**What to produce**
Given the listing below, write out exactly the lines starting with the line that has "- Puf60 (poly-U" and going on through the line that has "- Smarca4 (SWI/SNF", both kept.

**Entries supplied**
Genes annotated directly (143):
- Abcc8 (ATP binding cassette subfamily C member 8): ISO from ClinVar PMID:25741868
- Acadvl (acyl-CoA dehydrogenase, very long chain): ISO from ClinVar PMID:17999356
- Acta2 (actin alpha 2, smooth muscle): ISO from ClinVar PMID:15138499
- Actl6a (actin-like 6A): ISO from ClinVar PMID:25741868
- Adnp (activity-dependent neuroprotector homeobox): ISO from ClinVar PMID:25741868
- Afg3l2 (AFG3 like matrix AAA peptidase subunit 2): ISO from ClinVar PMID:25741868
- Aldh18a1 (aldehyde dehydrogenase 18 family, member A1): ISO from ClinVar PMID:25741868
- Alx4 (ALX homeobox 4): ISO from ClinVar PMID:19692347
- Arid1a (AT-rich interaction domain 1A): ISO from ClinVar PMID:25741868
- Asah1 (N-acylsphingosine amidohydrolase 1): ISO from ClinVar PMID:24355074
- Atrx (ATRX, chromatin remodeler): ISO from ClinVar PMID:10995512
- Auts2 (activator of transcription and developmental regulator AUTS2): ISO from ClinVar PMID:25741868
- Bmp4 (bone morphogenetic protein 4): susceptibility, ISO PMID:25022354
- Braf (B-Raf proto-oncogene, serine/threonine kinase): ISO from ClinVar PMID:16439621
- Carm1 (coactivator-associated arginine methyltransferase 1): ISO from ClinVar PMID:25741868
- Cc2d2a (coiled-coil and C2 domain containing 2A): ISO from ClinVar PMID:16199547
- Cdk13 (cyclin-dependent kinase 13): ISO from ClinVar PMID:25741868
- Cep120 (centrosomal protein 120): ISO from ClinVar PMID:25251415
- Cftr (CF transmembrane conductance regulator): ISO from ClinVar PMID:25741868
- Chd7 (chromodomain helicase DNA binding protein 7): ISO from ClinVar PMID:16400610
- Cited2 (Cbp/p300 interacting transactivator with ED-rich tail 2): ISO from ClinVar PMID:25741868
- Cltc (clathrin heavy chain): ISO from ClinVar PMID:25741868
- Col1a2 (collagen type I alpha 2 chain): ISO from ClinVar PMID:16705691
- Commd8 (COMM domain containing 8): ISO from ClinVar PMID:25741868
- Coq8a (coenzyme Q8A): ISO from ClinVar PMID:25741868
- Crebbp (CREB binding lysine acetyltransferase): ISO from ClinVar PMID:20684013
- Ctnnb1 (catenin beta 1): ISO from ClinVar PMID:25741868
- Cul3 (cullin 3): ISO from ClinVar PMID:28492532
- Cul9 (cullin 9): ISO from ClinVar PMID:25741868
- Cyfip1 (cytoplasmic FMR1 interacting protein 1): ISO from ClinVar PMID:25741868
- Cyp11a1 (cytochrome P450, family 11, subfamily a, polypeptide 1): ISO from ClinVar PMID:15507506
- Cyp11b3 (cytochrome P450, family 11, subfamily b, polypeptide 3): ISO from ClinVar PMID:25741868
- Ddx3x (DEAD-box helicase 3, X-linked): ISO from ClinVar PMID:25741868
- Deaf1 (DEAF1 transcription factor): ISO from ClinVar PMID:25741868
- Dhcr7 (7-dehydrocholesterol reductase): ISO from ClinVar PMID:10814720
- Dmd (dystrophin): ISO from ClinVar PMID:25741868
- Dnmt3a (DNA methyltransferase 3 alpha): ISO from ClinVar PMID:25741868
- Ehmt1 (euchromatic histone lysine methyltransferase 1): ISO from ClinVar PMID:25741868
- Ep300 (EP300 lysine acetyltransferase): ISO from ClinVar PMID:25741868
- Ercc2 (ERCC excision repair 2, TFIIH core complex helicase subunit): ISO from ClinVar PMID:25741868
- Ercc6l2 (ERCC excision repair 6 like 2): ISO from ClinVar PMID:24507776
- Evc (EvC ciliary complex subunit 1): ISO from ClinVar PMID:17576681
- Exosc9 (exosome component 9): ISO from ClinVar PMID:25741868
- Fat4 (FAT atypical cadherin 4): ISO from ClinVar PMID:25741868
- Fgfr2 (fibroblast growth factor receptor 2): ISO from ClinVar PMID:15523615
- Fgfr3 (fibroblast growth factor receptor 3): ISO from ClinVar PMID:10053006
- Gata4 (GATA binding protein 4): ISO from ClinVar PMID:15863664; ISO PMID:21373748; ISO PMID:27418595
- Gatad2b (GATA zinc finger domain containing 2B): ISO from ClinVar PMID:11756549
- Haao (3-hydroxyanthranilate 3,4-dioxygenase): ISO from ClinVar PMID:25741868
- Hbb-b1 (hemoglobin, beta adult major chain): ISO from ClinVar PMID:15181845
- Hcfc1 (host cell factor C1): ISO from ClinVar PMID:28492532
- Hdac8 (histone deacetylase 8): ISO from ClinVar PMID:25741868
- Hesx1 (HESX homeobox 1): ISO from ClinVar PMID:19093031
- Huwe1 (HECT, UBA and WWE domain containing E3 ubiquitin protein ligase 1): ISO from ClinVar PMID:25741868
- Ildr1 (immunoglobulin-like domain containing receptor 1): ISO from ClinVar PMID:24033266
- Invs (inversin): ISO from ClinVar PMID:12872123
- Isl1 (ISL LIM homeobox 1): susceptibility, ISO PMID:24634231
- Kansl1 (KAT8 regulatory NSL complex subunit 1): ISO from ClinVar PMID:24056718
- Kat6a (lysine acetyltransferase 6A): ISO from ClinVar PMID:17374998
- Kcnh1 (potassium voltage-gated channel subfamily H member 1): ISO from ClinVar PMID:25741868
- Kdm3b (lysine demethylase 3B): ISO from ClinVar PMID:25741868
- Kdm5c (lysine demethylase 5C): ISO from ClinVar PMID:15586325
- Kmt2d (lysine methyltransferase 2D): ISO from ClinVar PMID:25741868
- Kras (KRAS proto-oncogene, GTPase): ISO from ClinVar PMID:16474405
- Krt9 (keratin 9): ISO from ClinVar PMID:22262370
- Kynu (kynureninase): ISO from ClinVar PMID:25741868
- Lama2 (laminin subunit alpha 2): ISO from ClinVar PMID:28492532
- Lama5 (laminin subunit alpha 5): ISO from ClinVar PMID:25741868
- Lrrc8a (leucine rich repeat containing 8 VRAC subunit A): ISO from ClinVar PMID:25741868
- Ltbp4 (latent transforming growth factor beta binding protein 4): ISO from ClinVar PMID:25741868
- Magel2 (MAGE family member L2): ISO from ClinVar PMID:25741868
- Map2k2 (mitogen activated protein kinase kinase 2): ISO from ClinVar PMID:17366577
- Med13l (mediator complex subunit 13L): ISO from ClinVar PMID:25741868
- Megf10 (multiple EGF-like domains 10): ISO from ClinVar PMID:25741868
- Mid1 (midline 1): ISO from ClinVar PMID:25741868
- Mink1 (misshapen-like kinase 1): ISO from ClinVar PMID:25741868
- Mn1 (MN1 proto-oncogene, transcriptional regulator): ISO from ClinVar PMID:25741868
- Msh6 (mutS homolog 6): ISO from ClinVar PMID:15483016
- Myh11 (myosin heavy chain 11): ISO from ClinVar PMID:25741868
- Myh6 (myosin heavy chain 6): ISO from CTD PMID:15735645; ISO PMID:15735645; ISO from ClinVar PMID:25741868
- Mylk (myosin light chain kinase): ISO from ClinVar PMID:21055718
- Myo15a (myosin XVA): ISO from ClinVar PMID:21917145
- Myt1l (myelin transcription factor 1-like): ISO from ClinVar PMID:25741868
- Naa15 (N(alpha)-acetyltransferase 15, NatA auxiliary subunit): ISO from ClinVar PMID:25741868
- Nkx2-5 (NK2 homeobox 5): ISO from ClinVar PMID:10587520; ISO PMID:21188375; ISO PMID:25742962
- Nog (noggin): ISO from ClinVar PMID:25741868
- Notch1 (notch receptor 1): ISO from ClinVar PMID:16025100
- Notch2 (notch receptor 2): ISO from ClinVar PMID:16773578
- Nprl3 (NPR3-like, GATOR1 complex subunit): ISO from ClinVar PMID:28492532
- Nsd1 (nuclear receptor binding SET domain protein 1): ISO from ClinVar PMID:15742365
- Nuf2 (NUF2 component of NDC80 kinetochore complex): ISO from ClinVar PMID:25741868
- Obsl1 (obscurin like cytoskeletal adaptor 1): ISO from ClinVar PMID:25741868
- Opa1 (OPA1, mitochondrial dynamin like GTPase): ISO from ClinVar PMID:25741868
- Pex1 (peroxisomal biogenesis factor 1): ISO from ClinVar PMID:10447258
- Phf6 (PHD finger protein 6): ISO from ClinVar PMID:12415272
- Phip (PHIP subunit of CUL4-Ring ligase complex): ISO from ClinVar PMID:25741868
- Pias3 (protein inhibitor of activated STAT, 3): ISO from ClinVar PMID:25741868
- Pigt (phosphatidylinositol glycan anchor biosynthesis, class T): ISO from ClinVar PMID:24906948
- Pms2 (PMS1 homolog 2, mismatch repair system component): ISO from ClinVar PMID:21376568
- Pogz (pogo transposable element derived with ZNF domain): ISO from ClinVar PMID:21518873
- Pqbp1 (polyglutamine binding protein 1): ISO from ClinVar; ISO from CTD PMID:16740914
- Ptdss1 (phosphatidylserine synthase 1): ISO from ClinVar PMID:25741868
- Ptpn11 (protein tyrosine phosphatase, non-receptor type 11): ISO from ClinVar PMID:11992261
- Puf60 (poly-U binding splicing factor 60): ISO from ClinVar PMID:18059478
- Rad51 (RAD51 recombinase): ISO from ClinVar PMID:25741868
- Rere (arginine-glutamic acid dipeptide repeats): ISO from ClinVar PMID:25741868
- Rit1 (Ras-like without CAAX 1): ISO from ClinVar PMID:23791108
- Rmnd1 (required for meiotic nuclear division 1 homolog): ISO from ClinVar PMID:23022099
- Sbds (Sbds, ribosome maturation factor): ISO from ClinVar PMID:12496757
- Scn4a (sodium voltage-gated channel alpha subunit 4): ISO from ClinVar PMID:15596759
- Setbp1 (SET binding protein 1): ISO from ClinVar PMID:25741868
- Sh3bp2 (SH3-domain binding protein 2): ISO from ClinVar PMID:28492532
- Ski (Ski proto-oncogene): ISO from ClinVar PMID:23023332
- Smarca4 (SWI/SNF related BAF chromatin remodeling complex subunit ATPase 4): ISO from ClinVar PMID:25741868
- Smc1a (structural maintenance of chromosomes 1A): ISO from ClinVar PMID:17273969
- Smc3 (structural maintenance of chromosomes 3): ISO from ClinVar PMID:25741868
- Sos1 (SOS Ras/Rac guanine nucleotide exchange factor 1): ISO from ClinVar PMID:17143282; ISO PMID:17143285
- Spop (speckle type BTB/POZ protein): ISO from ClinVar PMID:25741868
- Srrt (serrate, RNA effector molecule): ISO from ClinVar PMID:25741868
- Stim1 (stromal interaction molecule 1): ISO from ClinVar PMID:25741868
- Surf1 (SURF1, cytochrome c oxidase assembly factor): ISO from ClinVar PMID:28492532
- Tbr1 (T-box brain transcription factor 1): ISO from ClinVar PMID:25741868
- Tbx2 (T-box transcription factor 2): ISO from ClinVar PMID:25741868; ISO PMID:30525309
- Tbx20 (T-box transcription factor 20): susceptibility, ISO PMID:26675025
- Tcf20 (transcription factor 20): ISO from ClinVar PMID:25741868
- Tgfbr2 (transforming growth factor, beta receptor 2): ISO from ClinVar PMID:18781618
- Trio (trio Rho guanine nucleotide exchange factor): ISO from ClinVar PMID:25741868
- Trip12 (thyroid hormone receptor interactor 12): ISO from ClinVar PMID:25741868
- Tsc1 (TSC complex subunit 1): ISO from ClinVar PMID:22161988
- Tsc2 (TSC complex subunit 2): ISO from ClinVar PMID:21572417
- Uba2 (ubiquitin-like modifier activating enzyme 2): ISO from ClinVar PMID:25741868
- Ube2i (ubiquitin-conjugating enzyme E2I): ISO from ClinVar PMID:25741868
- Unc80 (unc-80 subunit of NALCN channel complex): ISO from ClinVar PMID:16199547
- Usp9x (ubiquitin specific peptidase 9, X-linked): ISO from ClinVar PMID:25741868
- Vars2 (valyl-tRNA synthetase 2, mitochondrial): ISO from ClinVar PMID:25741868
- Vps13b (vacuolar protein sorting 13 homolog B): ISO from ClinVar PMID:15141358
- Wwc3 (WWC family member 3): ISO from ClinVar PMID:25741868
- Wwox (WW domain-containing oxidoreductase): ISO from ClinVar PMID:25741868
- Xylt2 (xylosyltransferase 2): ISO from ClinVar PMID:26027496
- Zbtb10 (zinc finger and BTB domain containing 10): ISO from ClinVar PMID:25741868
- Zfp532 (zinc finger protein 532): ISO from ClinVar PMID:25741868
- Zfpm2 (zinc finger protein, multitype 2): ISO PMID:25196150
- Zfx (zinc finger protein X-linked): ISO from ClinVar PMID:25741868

==

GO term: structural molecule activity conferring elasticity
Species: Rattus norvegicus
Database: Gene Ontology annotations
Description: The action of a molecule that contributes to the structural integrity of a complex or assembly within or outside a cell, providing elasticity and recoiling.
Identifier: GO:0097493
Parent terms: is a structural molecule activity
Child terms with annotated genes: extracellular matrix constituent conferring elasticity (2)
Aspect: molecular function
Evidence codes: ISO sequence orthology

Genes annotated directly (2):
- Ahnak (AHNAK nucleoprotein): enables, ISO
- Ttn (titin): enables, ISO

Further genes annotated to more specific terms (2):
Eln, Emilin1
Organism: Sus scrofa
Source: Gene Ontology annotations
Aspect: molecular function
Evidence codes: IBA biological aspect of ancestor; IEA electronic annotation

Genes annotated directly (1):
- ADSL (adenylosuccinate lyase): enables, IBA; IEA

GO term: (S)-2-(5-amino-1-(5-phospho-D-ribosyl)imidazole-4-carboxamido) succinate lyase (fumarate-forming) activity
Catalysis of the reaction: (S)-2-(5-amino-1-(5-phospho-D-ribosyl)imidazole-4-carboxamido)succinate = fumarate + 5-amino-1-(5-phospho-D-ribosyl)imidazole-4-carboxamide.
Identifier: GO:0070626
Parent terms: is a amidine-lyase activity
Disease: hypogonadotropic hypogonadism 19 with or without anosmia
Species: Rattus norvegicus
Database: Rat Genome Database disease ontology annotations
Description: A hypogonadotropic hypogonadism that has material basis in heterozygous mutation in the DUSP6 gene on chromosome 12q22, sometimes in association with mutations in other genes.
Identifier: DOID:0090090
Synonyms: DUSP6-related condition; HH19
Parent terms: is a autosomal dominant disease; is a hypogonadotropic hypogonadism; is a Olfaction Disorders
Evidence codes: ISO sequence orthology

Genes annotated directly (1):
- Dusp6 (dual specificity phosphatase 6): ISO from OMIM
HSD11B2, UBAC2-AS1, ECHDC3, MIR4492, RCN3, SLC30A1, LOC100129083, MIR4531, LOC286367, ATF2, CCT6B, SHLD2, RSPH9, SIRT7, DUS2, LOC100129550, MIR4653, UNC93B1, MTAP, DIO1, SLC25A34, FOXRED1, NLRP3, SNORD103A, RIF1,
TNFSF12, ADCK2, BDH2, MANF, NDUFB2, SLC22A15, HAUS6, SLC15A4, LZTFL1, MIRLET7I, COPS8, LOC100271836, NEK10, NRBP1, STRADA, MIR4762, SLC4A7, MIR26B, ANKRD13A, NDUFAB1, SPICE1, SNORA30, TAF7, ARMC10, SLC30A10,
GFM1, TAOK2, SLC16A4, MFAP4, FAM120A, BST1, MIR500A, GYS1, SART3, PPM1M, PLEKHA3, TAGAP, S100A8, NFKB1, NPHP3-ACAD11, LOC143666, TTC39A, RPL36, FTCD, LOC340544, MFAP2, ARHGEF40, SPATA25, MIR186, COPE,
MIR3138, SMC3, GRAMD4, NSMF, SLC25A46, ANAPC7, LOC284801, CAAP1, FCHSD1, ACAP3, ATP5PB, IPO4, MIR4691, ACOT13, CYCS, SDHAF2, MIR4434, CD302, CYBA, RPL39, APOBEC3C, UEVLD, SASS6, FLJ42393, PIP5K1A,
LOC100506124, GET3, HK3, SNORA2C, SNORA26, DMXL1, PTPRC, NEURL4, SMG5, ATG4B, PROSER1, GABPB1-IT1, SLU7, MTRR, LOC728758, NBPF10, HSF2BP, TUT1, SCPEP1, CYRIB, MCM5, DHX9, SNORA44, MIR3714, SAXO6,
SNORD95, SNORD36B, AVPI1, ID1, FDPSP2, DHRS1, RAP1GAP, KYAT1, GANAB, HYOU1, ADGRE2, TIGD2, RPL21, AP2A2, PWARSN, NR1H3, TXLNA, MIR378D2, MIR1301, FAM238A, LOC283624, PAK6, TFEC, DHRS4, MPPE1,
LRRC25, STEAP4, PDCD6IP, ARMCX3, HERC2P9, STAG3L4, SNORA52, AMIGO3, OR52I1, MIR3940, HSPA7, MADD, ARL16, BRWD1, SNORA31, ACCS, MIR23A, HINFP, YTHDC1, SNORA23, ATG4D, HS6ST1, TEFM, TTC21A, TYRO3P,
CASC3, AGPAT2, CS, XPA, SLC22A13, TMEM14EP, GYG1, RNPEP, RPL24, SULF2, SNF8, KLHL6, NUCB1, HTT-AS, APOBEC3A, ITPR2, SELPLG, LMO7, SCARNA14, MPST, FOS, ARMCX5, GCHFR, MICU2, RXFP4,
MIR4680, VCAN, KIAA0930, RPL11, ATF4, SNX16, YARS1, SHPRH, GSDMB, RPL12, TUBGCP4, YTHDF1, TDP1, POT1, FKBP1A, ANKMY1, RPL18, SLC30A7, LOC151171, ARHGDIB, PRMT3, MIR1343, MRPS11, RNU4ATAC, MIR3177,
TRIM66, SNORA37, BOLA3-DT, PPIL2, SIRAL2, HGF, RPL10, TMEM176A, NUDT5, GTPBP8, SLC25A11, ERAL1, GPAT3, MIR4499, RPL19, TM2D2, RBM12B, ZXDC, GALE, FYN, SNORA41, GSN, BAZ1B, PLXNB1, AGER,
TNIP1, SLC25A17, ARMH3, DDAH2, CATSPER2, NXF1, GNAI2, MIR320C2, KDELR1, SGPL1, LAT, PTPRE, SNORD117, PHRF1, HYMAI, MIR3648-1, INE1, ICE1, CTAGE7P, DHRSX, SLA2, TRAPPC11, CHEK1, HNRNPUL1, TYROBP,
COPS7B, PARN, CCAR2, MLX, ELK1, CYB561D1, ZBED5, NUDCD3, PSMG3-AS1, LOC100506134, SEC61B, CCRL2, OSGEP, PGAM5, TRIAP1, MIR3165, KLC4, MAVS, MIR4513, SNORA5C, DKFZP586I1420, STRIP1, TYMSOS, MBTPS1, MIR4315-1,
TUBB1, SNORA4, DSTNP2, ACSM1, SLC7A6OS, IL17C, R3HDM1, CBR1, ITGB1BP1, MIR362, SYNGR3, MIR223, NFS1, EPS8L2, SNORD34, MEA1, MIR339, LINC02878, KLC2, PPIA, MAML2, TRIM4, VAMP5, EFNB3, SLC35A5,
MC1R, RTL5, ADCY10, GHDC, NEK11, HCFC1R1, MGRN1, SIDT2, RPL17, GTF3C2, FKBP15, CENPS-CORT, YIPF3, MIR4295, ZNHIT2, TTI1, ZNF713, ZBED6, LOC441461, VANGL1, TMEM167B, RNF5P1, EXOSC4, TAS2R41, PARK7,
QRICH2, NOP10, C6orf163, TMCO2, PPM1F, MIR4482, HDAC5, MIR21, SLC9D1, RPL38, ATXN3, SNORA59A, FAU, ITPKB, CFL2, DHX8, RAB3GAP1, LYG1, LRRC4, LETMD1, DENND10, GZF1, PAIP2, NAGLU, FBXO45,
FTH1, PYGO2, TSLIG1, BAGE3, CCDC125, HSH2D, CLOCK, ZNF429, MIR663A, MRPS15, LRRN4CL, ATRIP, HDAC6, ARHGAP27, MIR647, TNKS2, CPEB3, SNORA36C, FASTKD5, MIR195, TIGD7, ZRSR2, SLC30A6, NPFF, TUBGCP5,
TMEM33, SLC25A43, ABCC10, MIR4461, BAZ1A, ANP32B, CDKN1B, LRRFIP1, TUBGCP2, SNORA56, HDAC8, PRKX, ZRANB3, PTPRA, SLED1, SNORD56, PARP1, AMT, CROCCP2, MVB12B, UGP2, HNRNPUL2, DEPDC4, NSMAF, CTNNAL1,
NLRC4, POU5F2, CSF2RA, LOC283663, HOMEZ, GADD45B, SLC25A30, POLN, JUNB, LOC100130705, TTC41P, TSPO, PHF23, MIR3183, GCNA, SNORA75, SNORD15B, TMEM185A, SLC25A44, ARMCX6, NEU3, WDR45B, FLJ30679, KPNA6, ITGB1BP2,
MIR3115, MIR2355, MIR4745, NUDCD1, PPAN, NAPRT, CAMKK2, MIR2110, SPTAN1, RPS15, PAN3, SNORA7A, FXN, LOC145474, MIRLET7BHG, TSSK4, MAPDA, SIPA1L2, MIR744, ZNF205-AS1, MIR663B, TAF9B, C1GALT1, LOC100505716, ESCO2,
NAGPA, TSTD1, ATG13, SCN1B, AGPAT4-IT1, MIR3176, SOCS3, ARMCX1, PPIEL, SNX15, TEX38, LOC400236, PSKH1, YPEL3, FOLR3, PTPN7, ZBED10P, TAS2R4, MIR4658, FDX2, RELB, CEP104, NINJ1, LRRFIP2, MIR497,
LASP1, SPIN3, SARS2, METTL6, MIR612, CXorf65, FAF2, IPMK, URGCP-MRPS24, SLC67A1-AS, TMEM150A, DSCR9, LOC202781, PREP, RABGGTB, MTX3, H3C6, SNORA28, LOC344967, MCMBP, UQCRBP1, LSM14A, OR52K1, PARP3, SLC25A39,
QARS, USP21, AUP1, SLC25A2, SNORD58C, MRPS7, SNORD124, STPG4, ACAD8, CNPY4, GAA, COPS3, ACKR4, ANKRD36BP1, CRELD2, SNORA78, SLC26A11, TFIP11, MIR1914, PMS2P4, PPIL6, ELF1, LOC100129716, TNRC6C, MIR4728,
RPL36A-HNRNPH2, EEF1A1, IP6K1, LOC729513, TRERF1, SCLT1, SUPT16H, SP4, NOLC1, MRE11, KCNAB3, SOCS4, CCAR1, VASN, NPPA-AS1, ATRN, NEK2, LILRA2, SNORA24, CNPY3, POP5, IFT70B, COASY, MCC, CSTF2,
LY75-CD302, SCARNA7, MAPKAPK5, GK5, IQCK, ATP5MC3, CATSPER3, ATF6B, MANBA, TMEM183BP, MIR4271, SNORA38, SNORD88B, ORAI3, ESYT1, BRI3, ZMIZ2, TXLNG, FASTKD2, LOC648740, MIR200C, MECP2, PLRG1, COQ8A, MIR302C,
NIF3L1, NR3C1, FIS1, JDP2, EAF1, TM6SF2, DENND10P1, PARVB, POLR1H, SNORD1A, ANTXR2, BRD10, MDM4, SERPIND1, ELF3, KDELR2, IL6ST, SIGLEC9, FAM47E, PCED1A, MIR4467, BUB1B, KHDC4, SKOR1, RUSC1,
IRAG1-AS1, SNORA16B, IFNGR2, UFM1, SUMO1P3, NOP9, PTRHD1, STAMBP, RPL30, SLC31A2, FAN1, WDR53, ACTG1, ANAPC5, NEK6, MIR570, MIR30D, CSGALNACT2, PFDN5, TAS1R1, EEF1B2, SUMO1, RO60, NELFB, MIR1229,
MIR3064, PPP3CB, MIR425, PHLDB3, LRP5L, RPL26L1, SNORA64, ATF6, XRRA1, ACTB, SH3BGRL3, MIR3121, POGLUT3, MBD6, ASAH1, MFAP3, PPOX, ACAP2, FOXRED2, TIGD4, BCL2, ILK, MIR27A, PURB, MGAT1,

...

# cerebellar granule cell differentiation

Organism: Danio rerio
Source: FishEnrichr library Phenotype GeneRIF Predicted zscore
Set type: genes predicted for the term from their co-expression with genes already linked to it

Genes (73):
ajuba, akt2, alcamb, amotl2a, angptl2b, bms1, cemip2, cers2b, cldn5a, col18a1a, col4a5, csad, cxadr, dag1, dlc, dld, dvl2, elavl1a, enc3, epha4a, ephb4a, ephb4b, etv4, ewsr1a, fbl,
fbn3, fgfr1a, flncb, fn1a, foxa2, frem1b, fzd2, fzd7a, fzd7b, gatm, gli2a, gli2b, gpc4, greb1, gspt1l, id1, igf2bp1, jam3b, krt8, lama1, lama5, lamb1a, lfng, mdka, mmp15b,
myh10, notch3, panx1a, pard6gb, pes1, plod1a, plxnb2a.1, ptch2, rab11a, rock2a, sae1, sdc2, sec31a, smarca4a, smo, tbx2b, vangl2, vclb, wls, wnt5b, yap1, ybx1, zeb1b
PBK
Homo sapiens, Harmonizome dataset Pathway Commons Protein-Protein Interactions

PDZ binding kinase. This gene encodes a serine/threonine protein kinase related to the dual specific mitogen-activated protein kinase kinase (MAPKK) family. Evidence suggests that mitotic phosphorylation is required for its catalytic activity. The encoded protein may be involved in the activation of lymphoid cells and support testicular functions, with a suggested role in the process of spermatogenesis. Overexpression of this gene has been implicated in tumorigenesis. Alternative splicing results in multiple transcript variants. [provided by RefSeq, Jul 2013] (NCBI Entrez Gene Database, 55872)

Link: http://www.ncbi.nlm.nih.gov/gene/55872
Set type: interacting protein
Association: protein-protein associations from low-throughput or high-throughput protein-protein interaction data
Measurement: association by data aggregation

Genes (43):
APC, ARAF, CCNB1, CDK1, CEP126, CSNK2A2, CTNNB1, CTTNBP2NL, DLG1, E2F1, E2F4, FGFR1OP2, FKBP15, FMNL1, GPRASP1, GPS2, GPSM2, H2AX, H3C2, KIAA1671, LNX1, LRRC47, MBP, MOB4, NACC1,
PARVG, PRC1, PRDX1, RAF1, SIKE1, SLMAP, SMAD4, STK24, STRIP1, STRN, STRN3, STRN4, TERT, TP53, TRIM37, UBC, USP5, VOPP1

**Task answer**
- Puf60 (poly-U binding splicing factor 60): ISO from ClinVar PMID:18059478
- Rad51 (RAD51 recombinase): ISO from ClinVar PMID:25741868
- Rere (arginine-glutamic acid dipeptide repeats): ISO from ClinVar PMID:25741868
- Rit1 (Ras-like without CAAX 1): ISO from ClinVar PMID:23791108
- Rmnd1 (required for meiotic nuclear division 1 homolog): ISO from ClinVar PMID:23022099
- Sbds (Sbds, ribosome maturation factor): ISO from ClinVar PMID:12496757
- Scn4a (sodium voltage-gated channel alpha subunit 4): ISO from ClinVar PMID:15596759
- Setbp1 (SET binding protein 1): ISO from ClinVar PMID:25741868
- Sh3bp2 (SH3-domain binding protein 2): ISO from ClinVar PMID:28492532
- Ski (Ski proto-oncogene): ISO from ClinVar PMID:23023332
- Smarca4 (SWI/SNF related BAF chromatin remodeling complex subunit ATPase 4): ISO from ClinVar PMID:25741868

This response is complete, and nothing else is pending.